> _What you should do_: Transcribe exactly the first line of the listing below and each line that follows it, ending with the line that contains "MUTYH (107207908): adenine", and omit the remainder.

-- Dataset follows --

A KEGG organism pathway
Organism: Parus major (Great Tit) (Eukaryotes > Animals > Birds > Passeriformes)

Genes:
  OGG1 (107210224): N-glycosylase/DNA lyase isoform X5 [K03660; EC 3.2.2.-, 4.2.99.18]
  NTHL1 (107211214): endonuclease III-like protein 1 isoform X1 [K10773; EC 3.2.2.-, 4.2.99.18]
  NEIL1 (107209163): endonuclease 8-like 1 isoform X1 [K10567; EC 3.2.2.-, 4.2.99.18]
  NEIL2 (107201197): endonuclease 8-like 2 isoform X2 [K10568; EC 3.2.2.-, 4.2.99.18]
  NEIL3 (107203516): endonuclease 8-like 3 isoform X1 [K10569; EC 3.2.2.-, 4.2.99.18]
  UNG (107211506): uracil-DNA glycosylase isoform X1 [K03648; EC 3.2.2.27]
  MUTYH (107207908): adenine DNA glycosylase isoform X1 [K03575; EC 3.2.2.31]
  MPG (107211369): DNA-3-methyladenine glycosylase [K03652; EC 3.2.2.21]
  MBD4 (107210129): methyl-CpG-binding domain protein 4 [K10801; EC 3.2.2.-]
  TDG (107204445): G/T mismatch-specific thymine DNA glycosylase isoform X1 [K20813; EC 3.2.2.29]
  APEX1 (107199088): DNA-(apurinic or apyrimidinic site) lyase [K10771; EC 3.1.11.2]
  TDP1 (107205781): tyrosyl-DNA phosphodiesterase 1 [K10862; EC 3.1.4.-]
  POLB (107213915): DNA polymerase beta isoform X1 [K02330; EC 2.7.7.7, 4.2.99.-]
  POLL (107206778): DNA polymerase lambda isoform X1 [K03512; EC 2.7.7.7, 4.2.99.-]
  HMGB1 (107202640): high mobility group protein B1 [K10802]
  PARP1 (107202247): poly [ADP-ribose] polymerase 1 [K24070; EC 2.4.2.30]
  PARP3 (107210484): protein mono-ADP-ribosyltransferase PARP3 [K10798; EC 2.4.2.-]
  PARG (107206649): poly(ADP-ribose) glycohydrolase isoform X1 [K07759; EC 3.2.1.143]
  ADPRS (107214134): ADP-ribose glycohydrolase ARH3 [K11687; EC 3.2.1.143]
  APTX (107216303): aprataxin isoform X1 [K10863; EC 3.6.1.70, 3.6.1.71, 3.6.1.72]
  POLG (107209482): DNA polymerase subunit gamma-1 [K02332; EC 2.7.7.7]
  POLG2 (107212366): DNA polymerase subunit gamma-2, mitochondrial [K02333]
  LIG3 (107212888): DNA ligase 3 isoform X1 [K10776; EC 6.5.1.1]
  POLD2 (107213873): DNA polymerase delta subunit 2 isoform X1 [K02328]
  POLD3 (107214415): DNA polymerase delta subunit 3 isoform X1 [K03504]
  POLD4 (107206312): DNA polymerase delta subunit 4 [K03505]
  POLE (107211805): DNA polymerase epsilon catalytic subunit A isoform X1 [K02324; EC 2.7.7.7]
  POLE2 (107205391): DNA polymerase epsilon subunit 2 [K02325; EC 2.7.7.7]
  POLE3 (107211908): DNA polymerase epsilon subunit 3 [K02326; EC 2.7.7.7]
  POLE4 (107215360): DNA polymerase epsilon subunit 4 [K03506; EC 2.7.7.7]
  PCNA (107213969): proliferating cell nuclear antigen [K04802]
  RFC1 (107202847): replication factor C subunit 1 isoform X1 [K10754]
  RFC4 (107208723): replication factor C subunit 4 [K10755]
  RFC2 (107212852): replication factor C subunit 2 [K10755]
  RFC5 (107211580): replication factor C subunit 5 isoform X1 [K10756]
  RFC3 (107211729): replication factor C subunit 3 isoform X1 [K10756]
  FEN1 (107206176): flap endonuclease 1 [K04799; EC 3.1.-.-]

The pathway described above: Base excision repair - Parus major (Great Tit)
KEGG pathway pmaj03410
Class: Genetic Information Processing > Replication and repair

Base excision repair (BER) is the predominant DNA damage repair pathway for the processing of small base lesions, derived from oxidation and alkylation damages. BER is normally defined as DNA repair initiated by lesion-specific DNA glycosylases and completed by either of the two sub-pathways: short-patch BER where only one nucleotide is replaced and long-patch BER where 2-13 nucleotides are replaced. Each sub-pathway of BER relies on the formation of protein complexes that assemble at the site of the DNA lesion and facilitate repair in a coordinated fashion. This process of complex formation appears to provide an increase in specificity and efficiency to the BER pathway, thereby facilitating the maintenance of genome integrity by preventing the accumulation of highly toxic repair intermediates.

-- Dataset concluded --

> _Answer box_:
A KEGG organism pathway
Organism: Parus major (Great Tit) (Eukaryotes > Animals > Birds > Passeriformes)

Genes:
  OGG1 (107210224): N-glycosylase/DNA lyase isoform X5 [K03660; EC 3.2.2.-, 4.2.99.18]
  NTHL1 (107211214): endonuclease III-like protein 1 isoform X1 [K10773; EC 3.2.2.-, 4.2.99.18]
  NEIL1 (107209163): endonuclease 8-like 1 isoform X1 [K10567; EC 3.2.2.-, 4.2.99.18]
  NEIL2 (107201197): endonuclease 8-like 2 isoform X2 [K10568; EC 3.2.2.-, 4.2.99.18]
  NEIL3 (107203516): endonuclease 8-like 3 isoform X1 [K10569; EC 3.2.2.-, 4.2.99.18]
  UNG (107211506): uracil-DNA glycosylase isoform X1 [K03648; EC 3.2.2.27]
  MUTYH (107207908): adenine DNA glycosylase isoform X1 [K03575; EC 3.2.2.31]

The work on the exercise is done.